# RNA biosynthesis > RNA polymerase II-dependent transcription > transcription elongation

Organism: Triticum dicoccoides
Source: MapMan bin assignment (PLAZA 5.0)

RNA biosynthesis > RNA polymerase II-dependent transcription > transcription elongation > PAF1C transcription initiation and elongation complex (17):
TRIDC5BG061370, TRIDC3BG001550, TRIDC3BG016610, TRIDC4BG023690, LOC119285974, TRIDC1BG054750, TRIDC3AG002080, TRIDC5AG014960, LOC119354705, TRIDC6AG048060, TRIDC7AG041660, LOC119363912, TRIDC6BG056170, TRIDC7BG033060, LOC119303188, LOC119295863, LOC119307893

RNA biosynthesis > RNA polymerase II-dependent transcription > transcription elongation > ELONGATOR transcription elongation complex (15):
- LOC119325850 (elongator complex protein 2-like)
- TRIDC3BG017450
- TRIDC7AG073250
- TRIDC4AG006340
- LOC119354130 (elongator complex protein 1-like)
- TRIDC4BG035790
- LOC119303852 (protein KTI12 homolog)
- LOC119312555 (protein KTI12 homolog)
- LOC119285347 (elongator complex protein 6-like)
- TRIDC7BG069490
- TRIDC4BG044820
- TRIDC2AG049740
- TRIDC2BG052640
- LOC119366719 (elongator complex protein 2-like)
- LOC119363314 (elongator complex protein 1-like)

RNA biosynthesis > RNA polymerase II-dependent transcription > transcription elongation > SPT4-SPT5 transcription elongation complex (6):
LOC119318028, LOC119324757, LOC119340587, LOC119353745, LOC119362924, TRIDC7AG020890

RNA biosynthesis > RNA polymerase II-dependent transcription > transcription elongation > SPT6-IWS1 transcription elongation complex (4):
- TRIDC1AG046350
- TRIDC1BG052450
- TRIDC3AG008390
- TRIDC3BG011480

RNA biosynthesis > RNA polymerase II-dependent transcription > transcription elongation > regulatory protein (MINIYO) (2):
LOC119331829, LOC119342081

RNA biosynthesis > RNA polymerase II-dependent transcription > transcription elongation > TFIIs transcription elongation factor (2):
- TRIDC5BG072270
- TRIDC5AG067080

Identifier: 15.3.5
Parent terms: is a RNA biosynthesis > RNA polymerase II-dependent transcription
Child terms with annotated genes: RNA biosynthesis > RNA polymerase II-dependent transcription > transcription elongation > PAF1C transcription initiation and elongation complex (17); RNA biosynthesis > RNA polymerase II-dependent transcription > transcription elongation > ELONGATOR transcription elongation complex (15); RNA biosynthesis > RNA polymerase II-dependent transcription > transcription elongation > SPT4-SPT5 transcription elongation complex (6); RNA biosynthesis > RNA polymerase II-dependent transcription > transcription elongation > SPT6-IWS1 transcription elongation complex (4); RNA biosynthesis > RNA polymerase II-dependent transcription > transcription elongation > regulatory protein (MINIYO) (2); RNA biosynthesis > RNA polymerase II-dependent transcription > transcription elongation > TFIIs transcription elongation factor (2)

····················

The task: Using the material above, transcribe exactly the lines from the line with "- LOC119354130 (elongator" to the line with "Parent terms: is"; both count, and nothing else goes in.

Answer space:
- LOC119354130 (elongator complex protein 1-like)
- TRIDC4BG035790
- LOC119303852 (protein KTI12 homolog)
- LOC119312555 (protein KTI12 homolog)
- LOC119285347 (elongator complex protein 6-like)
- TRIDC7BG069490
- TRIDC4BG044820
- TRIDC2AG049740
- TRIDC2BG052640
- LOC119366719 (elongator complex protein 2-like)
- LOC119363314 (elongator complex protein 1-like)

RNA biosynthesis > RNA polymerase II-dependent transcription > transcription elongation > SPT4-SPT5 transcription elongation complex (6):
LOC119318028, LOC119324757, LOC119340587, LOC119353745, LOC119362924, TRIDC7AG020890

RNA biosynthesis > RNA polymerase II-dependent transcription > transcription elongation > SPT6-IWS1 transcription elongation complex (4):
- TRIDC1AG046350
- TRIDC1BG052450
- TRIDC3AG008390
- TRIDC3BG011480

RNA biosynthesis > RNA polymerase II-dependent transcription > transcription elongation > regulatory protein (MINIYO) (2):
LOC119331829, LOC119342081

RNA biosynthesis > RNA polymerase II-dependent transcription > transcription elongation > TFIIs transcription elongation factor (2):
- TRIDC5BG072270
- TRIDC5AG067080

Identifier: 15.3.5
Parent terms: is a RNA biosynthesis > RNA polymerase II-dependent transcription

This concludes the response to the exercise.